Below are some records; print every one of them exactly.

# # # # #

- 3 ADP-L-glycero-D-manno-heptose + 2 UDP-glucose + 4 H+ + 2 CDPethanolamine + 3 CMP-KDO + kdo2-lipid a ⇌ lipopolysaccharide (Ecoli) + 3 ADP + 2 UDP + 3 CMP + 2 CDP in the cytosol. Lipopolysaccharide synthesis (Ecoli), no gene assigned.
- 0.05 generic peptidoglycan (mass) + 2 lipopolysaccharide (Ecoli) → Cell Wall polymer in the cytosol. Gram negative cell wall biosynthesis, no gene assigned.
- 1,2-Diacyl-sn-glycerol dihexadecanoyl + UDP-glucose ⇌ Monoglucosyl-1,2 dipalmitoylglycerol + UDP in the cytosol. palmitoyl-UDP-glucosyltransferase (monoglucosyl), no gene assigned.
- 0.005 Phosphatidylglycerophosphate dihexadecanoyl + 0.005 Phosphatidylglycerol dioctadecanoyl + 0.005 Diglucosyl-1,2 dipalmitoylglycerol + 0.005 Diglucosyl-1,2 dimyristoylglycerol + 0.005 Phosphatidylglycerophosphate ditetradecanoyl + 0.005 Monoglucosyl-1,2 dipalmitoylglycerol + 0.005 Monoglucosyl-1,2 dimyristoylglycerol → Lipid in the cytosol. Lipid composition, no gene assigned.
- UDP-glucose + Monoglucosyl-1,2 dipalmitoylglycerol ⇌ UDP + Diglucosyl-1,2 dipalmitoylglycerol in the cytosol. palmitoyl-UDP-glucosyltransferase (diglucosyl), no gene assigned.
- NADPH + O2 + 2 H+ + Myristoyl-CoA ⇌ Tetradecenoyl-CoA + 2 H2O + NADP in the cytosol. Myristicoyl-CoA desaturase (n-C14:0CoA -> n-C14:1CoA), no gene assigned.
- 7 Isopentenyldiphosphate + Farnesyldiphosphate ⇌ (E,E,E,E,E,E,E,Z,Z) Decaprenyl diphosphate + 7 PPi + 7 H+ in the cytosol. Decaprenyl diphosphate synthase, no gene assigned.
- (E,E,E,E,E,E,E,Z,Z) Decaprenyl diphosphate + Isopentenyldiphosphate ⇌ PPi + H+ + Bactoprenyl diphosphate in the cytosol. undecaprenyl-diphosphate synthase, no gene assigned.
- 1,2-Diacyl-sn-glycerol ditetradecanoyl + UDP-glucose ⇌ Monoglucosyl-1,2 dimyristoylglycerol + UDP in the cytosol. myristoyl-UDP-glucosyltransferase (monoglucosyl), no gene assigned.
- UDP-glucose + Monoglucosyl-1,2 dimyristoylglycerol ⇌ UDP + Diglucosyl-1,2 dimyristoylglycerol in the cytosol. myristoyl-UDP-glucosyltransferase (diglucosyl), no gene assigned.
- CDP-1,2-ditetradecanoylglycerol + H2O ⇌ 1,2-ditetradecanoyl-sn-glycerol 3-phosphate + CMP + H+ in the cytosol. CDP-Diacylglycerol pyrophostatase (n-C14:0) (EC 3.6.1.26), no gene assigned.
- H+ + Myristoyl-CoA + 1-tetradecanoyl-sn-glycerol 3-phosphate ⇌ CoA + 1,2-ditetradecanoyl-sn-glycerol 3-phosphate in the cytosol. myristoyl-1-acylglycerol-3-phosphate O-acyltransferase (EC 2.3.1.51), no gene assigned.
- ATP + 1,2-Diacyl-sn-glycerol ditetradecanoyl ⇌ ADP + 1,2-ditetradecanoyl-sn-glycerol 3-phosphate in the cytosol. diacylglycerol kinase (n-C14:0) (EC 2.7.1.107), no gene assigned.
- 1-tetradecanoyl-sn-glycerol 3-phosphate + H+ + Myristoyl-ACP ⇌ 1,2-ditetradecanoyl-sn-glycerol 3-phosphate + ACP in the cytosol. 1-tetradecanoyl-sn-glycerol 3-phosphate O-acyltransferase (n-C14:0) (EC 2.3.1.51), no gene assigned.
- octanoate + ATP + ACP ⇌ PPi + AMP + H+ + Octanoyl-ACP in the cytosol. RXN-5741 (EC 6.2.1.20, 6.2.1.47), no gene assigned.
- L-Prolinylglycine + H2O → Glycine + 2 H+ + L-Proline in the cytosol. aminopeptidase (pro-gly) (EC 3.4.11.2), no gene assigned.
- 3 Reduced-flavodoxins + 4 O2 + 2 L-Arginine + 4 H+ ⇌ 2 NO + 3 Oxidized-flavodoxins + 4 H2O + 2 Citrulline in the cytosol. rxn40643_c (EC 1.14.14.47), no gene assigned.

# # # # #

[Result]
- 3 ADP-L-glycero-D-manno-heptose + 2 UDP-glucose + 4 H+ + 2 CDPethanolamine + 3 CMP-KDO + kdo2-lipid a ⇌ lipopolysaccharide (Ecoli) + 3 ADP + 2 UDP + 3 CMP + 2 CDP in the cytosol. Lipopolysaccharide synthesis (Ecoli), no gene assigned.
- 0.05 generic peptidoglycan (mass) + 2 lipopolysaccharide (Ecoli) → Cell Wall polymer in the cytosol. Gram negative cell wall biosynthesis, no gene assigned.
- 1,2-Diacyl-sn-glycerol dihexadecanoyl + UDP-glucose ⇌ Monoglucosyl-1,2 dipalmitoylglycerol + UDP in the cytosol. palmitoyl-UDP-glucosyltransferase (monoglucosyl), no gene assigned.
- 0.005 Phosphatidylglycerophosphate dihexadecanoyl + 0.005 Phosphatidylglycerol dioctadecanoyl + 0.005 Diglucosyl-1,2 dipalmitoylglycerol + 0.005 Diglucosyl-1,2 dimyristoylglycerol + 0.005 Phosphatidylglycerophosphate ditetradecanoyl + 0.005 Monoglucosyl-1,2 dipalmitoylglycerol + 0.005 Monoglucosyl-1,2 dimyristoylglycerol → Lipid in the cytosol. Lipid composition, no gene assigned.
- UDP-glucose + Monoglucosyl-1,2 dipalmitoylglycerol ⇌ UDP + Diglucosyl-1,2 dipalmitoylglycerol in the cytosol. palmitoyl-UDP-glucosyltransferase (diglucosyl), no gene assigned.
- NADPH + O2 + 2 H+ + Myristoyl-CoA ⇌ Tetradecenoyl-CoA + 2 H2O + NADP in the cytosol. Myristicoyl-CoA desaturase (n-C14:0CoA -> n-C14:1CoA), no gene assigned.
- 7 Isopentenyldiphosphate + Farnesyldiphosphate ⇌ (E,E,E,E,E,E,E,Z,Z) Decaprenyl diphosphate + 7 PPi + 7 H+ in the cytosol. Decaprenyl diphosphate synthase, no gene assigned.
- (E,E,E,E,E,E,E,Z,Z) Decaprenyl diphosphate + Isopentenyldiphosphate ⇌ PPi + H+ + Bactoprenyl diphosphate in the cytosol. undecaprenyl-diphosphate synthase, no gene assigned.
- 1,2-Diacyl-sn-glycerol ditetradecanoyl + UDP-glucose ⇌ Monoglucosyl-1,2 dimyristoylglycerol + UDP in the cytosol. myristoyl-UDP-glucosyltransferase (monoglucosyl), no gene assigned.
- UDP-glucose + Monoglucosyl-1,2 dimyristoylglycerol ⇌ UDP + Diglucosyl-1,2 dimyristoylglycerol in the cytosol. myristoyl-UDP-glucosyltransferase (diglucosyl), no gene assigned.
- CDP-1,2-ditetradecanoylglycerol + H2O ⇌ 1,2-ditetradecanoyl-sn-glycerol 3-phosphate + CMP + H+ in the cytosol. CDP-Diacylglycerol pyrophostatase (n-C14:0) (EC 3.6.1.26), no gene assigned.
- H+ + Myristoyl-CoA + 1-tetradecanoyl-sn-glycerol 3-phosphate ⇌ CoA + 1,2-ditetradecanoyl-sn-glycerol 3-phosphate in the cytosol. myristoyl-1-acylglycerol-3-phosphate O-acyltransferase (EC 2.3.1.51), no gene assigned.
- ATP + 1,2-Diacyl-sn-glycerol ditetradecanoyl ⇌ ADP + 1,2-ditetradecanoyl-sn-glycerol 3-phosphate in the cytosol. diacylglycerol kinase (n-C14:0) (EC 2.7.1.107), no gene assigned.
- 1-tetradecanoyl-sn-glycerol 3-phosphate + H+ + Myristoyl-ACP ⇌ 1,2-ditetradecanoyl-sn-glycerol 3-phosphate + ACP in the cytosol. 1-tetradecanoyl-sn-glycerol 3-phosphate O-acyltransferase (n-C14:0) (EC 2.3.1.51), no gene assigned.
- octanoate + ATP + ACP ⇌ PPi + AMP + H+ + Octanoyl-ACP in the cytosol. RXN-5741 (EC 6.2.1.20, 6.2.1.47), no gene assigned.
- L-Prolinylglycine + H2O → Glycine + 2 H+ + L-Proline in the cytosol. aminopeptidase (pro-gly) (EC 3.4.11.2), no gene assigned.
- 3 Reduced-flavodoxins + 4 O2 + 2 L-Arginine + 4 H+ ⇌ 2 NO + 3 Oxidized-flavodoxins + 4 H2O + 2 Citrulline in the cytosol. rxn40643_c (EC 1.14.14.47), no gene assigned.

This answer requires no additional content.